Dataset extract Start Marker

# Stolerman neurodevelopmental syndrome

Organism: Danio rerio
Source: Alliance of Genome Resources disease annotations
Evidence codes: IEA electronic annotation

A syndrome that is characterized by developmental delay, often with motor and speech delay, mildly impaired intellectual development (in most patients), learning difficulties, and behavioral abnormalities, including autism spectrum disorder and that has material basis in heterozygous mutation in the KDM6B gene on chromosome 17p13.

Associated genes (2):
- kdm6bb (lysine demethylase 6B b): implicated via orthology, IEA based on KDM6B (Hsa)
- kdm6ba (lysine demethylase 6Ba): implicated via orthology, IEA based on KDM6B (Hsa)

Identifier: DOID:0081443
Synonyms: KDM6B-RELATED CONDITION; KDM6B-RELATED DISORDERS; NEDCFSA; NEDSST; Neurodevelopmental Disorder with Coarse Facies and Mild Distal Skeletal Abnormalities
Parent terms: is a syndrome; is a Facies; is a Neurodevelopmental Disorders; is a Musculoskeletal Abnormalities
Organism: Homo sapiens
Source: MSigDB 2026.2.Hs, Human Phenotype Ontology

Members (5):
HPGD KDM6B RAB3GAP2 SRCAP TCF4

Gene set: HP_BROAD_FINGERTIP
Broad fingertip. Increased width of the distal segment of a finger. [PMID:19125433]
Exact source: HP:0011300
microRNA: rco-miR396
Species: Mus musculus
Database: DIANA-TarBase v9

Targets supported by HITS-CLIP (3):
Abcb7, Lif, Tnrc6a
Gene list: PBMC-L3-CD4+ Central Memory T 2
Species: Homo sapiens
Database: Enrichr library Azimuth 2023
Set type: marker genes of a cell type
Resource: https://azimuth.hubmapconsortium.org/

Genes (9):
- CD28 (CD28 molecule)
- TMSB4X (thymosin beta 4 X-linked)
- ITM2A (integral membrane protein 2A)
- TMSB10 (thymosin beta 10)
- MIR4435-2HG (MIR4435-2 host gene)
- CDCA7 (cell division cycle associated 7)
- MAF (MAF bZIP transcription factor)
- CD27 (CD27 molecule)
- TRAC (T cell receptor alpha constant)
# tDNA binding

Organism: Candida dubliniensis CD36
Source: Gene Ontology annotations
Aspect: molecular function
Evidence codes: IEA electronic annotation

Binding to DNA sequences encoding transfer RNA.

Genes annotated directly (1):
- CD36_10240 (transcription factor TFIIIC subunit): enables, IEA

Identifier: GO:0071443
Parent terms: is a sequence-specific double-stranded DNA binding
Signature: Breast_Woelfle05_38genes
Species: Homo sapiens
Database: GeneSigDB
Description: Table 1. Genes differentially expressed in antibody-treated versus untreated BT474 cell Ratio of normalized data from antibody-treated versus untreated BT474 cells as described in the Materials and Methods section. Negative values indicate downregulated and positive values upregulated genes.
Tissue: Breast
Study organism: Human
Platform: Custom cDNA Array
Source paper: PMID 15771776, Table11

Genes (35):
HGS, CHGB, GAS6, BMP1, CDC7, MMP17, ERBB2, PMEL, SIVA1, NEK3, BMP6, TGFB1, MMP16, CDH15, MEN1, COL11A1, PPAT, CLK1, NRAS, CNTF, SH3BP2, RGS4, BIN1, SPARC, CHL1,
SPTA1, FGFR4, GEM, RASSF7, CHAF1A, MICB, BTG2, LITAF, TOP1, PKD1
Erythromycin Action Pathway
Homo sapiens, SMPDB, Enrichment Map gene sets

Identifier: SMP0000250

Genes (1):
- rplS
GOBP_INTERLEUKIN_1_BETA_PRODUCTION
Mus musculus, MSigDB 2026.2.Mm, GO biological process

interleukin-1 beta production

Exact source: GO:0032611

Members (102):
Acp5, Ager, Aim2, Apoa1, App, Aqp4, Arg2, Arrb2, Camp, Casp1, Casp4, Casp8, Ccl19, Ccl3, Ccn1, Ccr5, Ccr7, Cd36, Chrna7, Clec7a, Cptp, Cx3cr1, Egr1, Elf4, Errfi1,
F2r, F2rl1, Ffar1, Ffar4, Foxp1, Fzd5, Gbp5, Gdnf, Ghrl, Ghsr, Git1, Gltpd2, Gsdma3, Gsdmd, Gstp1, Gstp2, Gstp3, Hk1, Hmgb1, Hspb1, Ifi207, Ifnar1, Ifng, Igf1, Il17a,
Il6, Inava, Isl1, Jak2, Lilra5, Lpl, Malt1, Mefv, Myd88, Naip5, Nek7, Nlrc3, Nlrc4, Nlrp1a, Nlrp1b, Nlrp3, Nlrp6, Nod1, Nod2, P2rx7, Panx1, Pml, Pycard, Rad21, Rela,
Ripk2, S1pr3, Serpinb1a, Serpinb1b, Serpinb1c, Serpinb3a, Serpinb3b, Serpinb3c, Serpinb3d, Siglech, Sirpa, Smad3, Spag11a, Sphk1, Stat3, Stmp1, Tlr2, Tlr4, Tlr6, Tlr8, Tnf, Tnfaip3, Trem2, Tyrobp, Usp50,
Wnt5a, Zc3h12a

Dataset extract End Marker

• Exercise requirements:
Quote, word for word, every line from the top of the entries through the line that holds "- CD28 (CD28 molecule)".

• Written solution:
# Stolerman neurodevelopmental syndrome

Organism: Danio rerio
Source: Alliance of Genome Resources disease annotations
Evidence codes: IEA electronic annotation

A syndrome that is characterized by developmental delay, often with motor and speech delay, mildly impaired intellectual development (in most patients), learning difficulties, and behavioral abnormalities, including autism spectrum disorder and that has material basis in heterozygous mutation in the KDM6B gene on chromosome 17p13.

Associated genes (2):
- kdm6bb (lysine demethylase 6B b): implicated via orthology, IEA based on KDM6B (Hsa)
- kdm6ba (lysine demethylase 6Ba): implicated via orthology, IEA based on KDM6B (Hsa)

Identifier: DOID:0081443
Synonyms: KDM6B-RELATED CONDITION; KDM6B-RELATED DISORDERS; NEDCFSA; NEDSST; Neurodevelopmental Disorder with Coarse Facies and Mild Distal Skeletal Abnormalities
Parent terms: is a syndrome; is a Facies; is a Neurodevelopmental Disorders; is a Musculoskeletal Abnormalities
Organism: Homo sapiens
Source: MSigDB 2026.2.Hs, Human Phenotype Ontology

Members (5):
HPGD KDM6B RAB3GAP2 SRCAP TCF4

Gene set: HP_BROAD_FINGERTIP
Broad fingertip. Increased width of the distal segment of a finger. [PMID:19125433]
Exact source: HP:0011300
microRNA: rco-miR396
Species: Mus musculus
Database: DIANA-TarBase v9

Targets supported by HITS-CLIP (3):
Abcb7, Lif, Tnrc6a
Gene list: PBMC-L3-CD4+ Central Memory T 2
Species: Homo sapiens
Database: Enrichr library Azimuth 2023
Set type: marker genes of a cell type
Resource: https://azimuth.hubmapconsortium.org/

Genes (9):
- CD28 (CD28 molecule)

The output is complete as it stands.